Clin Immunol. 2020 Oct;219:108541. doi: 10.1016/j.clim.2020.108541. Epub 2020 Jul 15.
Immune modulation with rituximab, methotrexate, and intravenous immunoglobulin (IVIG) has shown great success in inducing immune tolerance in a large cohort of enzyme replacement therapy (ERT)-naïve infantile Pompe disease patients. Antibody-dependent cellular cytotoxicity, the principal mechanism by which rituximab depletes B-cells, requires CD20 binding by Fab'2 of rituximab on B-cells and the concomitant binding of its Fc region to Fc receptors on effector cells or to complement.

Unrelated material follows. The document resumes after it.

Paper: PMC10123116
Gene lists read by software from the paper's tables and supplementary files (Rummagene). Names were converted to human gene symbols, whatever the organism studied; row order is not kept.

Column: gkad053.nxml--Ensembl_ID; gkad053.nxml--Gene_name
Caption: indicate that MTLRank models outperformed the random selection method for TF marker recall (Table **3**)  Validated TF markers among the top 20 predicted TFs (sorted by degree) in each tissue-specific networkJUNFOSMAFID1EGR1GATA3NFIC
Genes (7): EGR1 FOS GATA3 ID1 JUN MAF NFIC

To protect patients against microbial infections when using rituximab, IVIG was added to the immunomodulation regimen used in Pompe disease. Administration of IVIG can saturate neonatal Fc receptors (FcRn), which recycle endogenous as well as administered polyclonal/monoclonal antibodies via the binding of the Fc moiety to FcRn. As such, the administration of IVIG prior to rituximab, a chimeric mouse-human monoclonal antibody, may sharply reduce the half-life of rituximab and in turn, its efficacy. Based on this understanding, it is vital to understand the optimal timing of IVIG administration in relation to rituximab administration for the purposes of inducing immune tolerance.

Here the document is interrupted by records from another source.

Gene lists read by software from the paper's tables and supplementary files (Rummagene). Names were converted to human gene symbols, whatever the organism studied; row order is not kept.

Genes (70): NUP62, CTNNA2, NCKAP1, OCLN, DAB1, NDNF, SRMS, PCSK9, HEXIM1, TOM1L1, SEC16B, ZNF221, PTH1R, CYP20A1, GBA2, ZNF595, WNT3, PDGFC, TIPE1, MOCS1, BTNL9, DRC5, NAA40, CISH, KLHL11, LIAT1, CCNF, GPR85, SON, RAB4A, TMEM47, CD5L, P2RY2, STON1, CCDC122, GDNF, ZNF547, PSMB7, FGGY, AFG3L2, XRCC4, C1orf53, GRIK1, ZNF688, SPIN3, BRIP1, EFNA5, FOXC1, POLR1H, AOC2, PFDN4, CNTNAP2, BCLAF3, BCHE, AOC3, PF4, DNAH6, HGF, XCR1, RXRB, C3orf62, NR6A1, UAP1, PGCKA1, FILIP1L, GPAM, RIC8A, TNFSF14, MACROD2, INSL3
Column: 41598_2017_5882_MOESM4_ESM.xls-Supplementary_Data_S3-Unnamed_3
Caption: mRNA degradation. The comprehensive list of SNPs and genes are provided in Supplementary Data **S3**  Supplementary Dataset 3

Genes (256): P2RY12, SIGLEC10, STAT5A, SIGLEC6, MYBL1, ALKBH4, AGR2, TSKU, LCN8, TMEM215, DAP3, CSF3, ARSL, NAE1, CACHD1, TNFRSF11A, COL4A3, SPINK5, DEFA3, ERCC4, TMPRSS3, HOXB6, MATN4, CFB, ELAPOR1, GPBAR1, ARL16, LRRC15, CHI3L2, OSGIN1, MEGF9, SOAT1, PNPLA3, FOLR1, H3C1, BCDIN3D, RNF145, TUBB, MYBPHL, RPS4Y1, KCNJ5, TUBA1C, UBP1, CCL28, RHOH, XKRX, TMEM37, RCC1, MEX3A, KCNA4, SLC6A14, ADNP2, NDUFB8, SULT1B1, KPNA1, STAT3, GPR88, EGFL7, ADRB1, STOML1, ORMDL2, SNX2, LTB, RYR3, SCGB1D2, ARHGAP11B, CD163, KLHDC8B, TPBG, BUB1, ANKHD1, LRWD1, IDS, SRSF4, TBC1D10C, PLAC8, PROK2, IFNG, BMP1, ERP27, MMP3, TXNRD1, CAPN10, DEFB4B, SLC39A1, SP6, CLEC4G, NEK6, TNRC18, AKR1B10, SPRR2G, SLC20A1, MAG, TYW3, NPR3, EGF, MAB21L3, SMG8, CIDEC, RASL10A, CELF1, INPP5J, DLK1, TNR, DDX56, CHIA, RBM3, EPHA6, PCK1, COPB2, HKDC1, CCL26, IL36B, VPS8, ELOVL1, GPR173, DEFB4A, SLC25A18, HNRNPC, PTGS2, CCL22, ADGRD1, FADD, ADGRV1, KLK14, PRPF8, XKR3, CLDN2, ITGA11, TFF2, NSDHL, JAKMIP3, LRG1, HOXD10, ARMH3, GPR3, CIROZ, SLC12A1, SLC29A2, CIART, VIPR1, S100A13, MRC1, SPRR2F, COL24A1, IRX6, AGAP4, SLC6A20, CNKSR2, BORCS8, ACADVL, SLCO4C1, CST2, IL27RA, TM7SF2, CKMT1A, DOCK4, MACIR, SPINK6, KANK4, ZNF683, CLEC2L, NR4A3, SELPLG, VIRMA, TLR8, SPDYE6, P2RY6, ADIPOQ, H2AC4, CLEC4F, CD180, NUP210L, TNS2, POMT2, RBBP7, ZG16B, NKX3-1, SCGB2A2, RUSC1, CHAC1, PUS1, KRT77, EGR3, RFX2, ALOX15B, IDO2, H1-2, MRGPRX3, KLK6, CCR1, TGFBR1, FCGBP, SV2A, PEX3, TTK, SYCP2L, GPR34, STAB2, WFDC12, AADACL2, GOLM1, CD40LG, FAM90A1, HBA1, AFF2, MSMB, CD28, SCD, STK31, SACK1F, SLFN12, VIT, GSR, COMMD10, FOSB, HEPHL1, NAV2, PLA2G3, NACC2, NINJ2, NECAB2, OLAH, HS3ST5, VPS45, STK26, CEP55, LPCAT1, TBX21, UQCR10, APOB, CDH20, RNASE2, FLT3, CD38, KAT7, PLSCR1, CCR2, CLEC18B, MS4A1, SHCBP1, TFF1, CPB2, PNMA8A, MRFAP1, CIRBP, DYTN, FCGR1A, LIPK, ABCB7, CCDC184, SMPDL3B, TGM2, BHLHA15, CHN2, CTXN3
Column: 41598_2017_5882_MOESM5_ESM.xls-Supplementary_Data_S4-Unnamed_1
Caption: (0 genes). A comprehensive list of PMI-associated DV genes is provided in Supplementary Data **S4**  Supplementary Dataset 4

Paper: PMC5511187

利妥昔单抗、甲氨蝶呤和静脉注射免疫球蛋白 (IVIG) 的免疫调节已在一大群未经酶替代治疗 (ERT) 的婴儿庞贝病患者中成功诱导免疫耐受。抗体依赖性细胞细胞毒性是利妥昔单抗消耗 B 细胞的主要机制,需要利妥昔单抗 Fab'2 上的 CD20 与 B 细胞结合,同时其 Fc 区与效应细胞上的 Fc 受体或补体结合。为了在使用利妥昔单抗时保护患者免受微生物感染,在庞贝病中使用的免疫调节方案中添加了 IVIG。IVIG 的给药可以饱和新生儿 Fc 受体 (FcRn),该受体通过 Fc 部分与 FcRn 的结合来循环内源性和给予的多克隆/单克隆抗体。因此,在给予嵌合鼠 - 人单克隆抗体利妥昔单抗之前给予 IVIG 可能会大大缩短利妥昔单抗的半衰期,从而降低其疗效。基于这种理解,了解 IVIG 给药与利妥昔单抗给药之间的最佳时间对于诱导免疫耐受至关重要。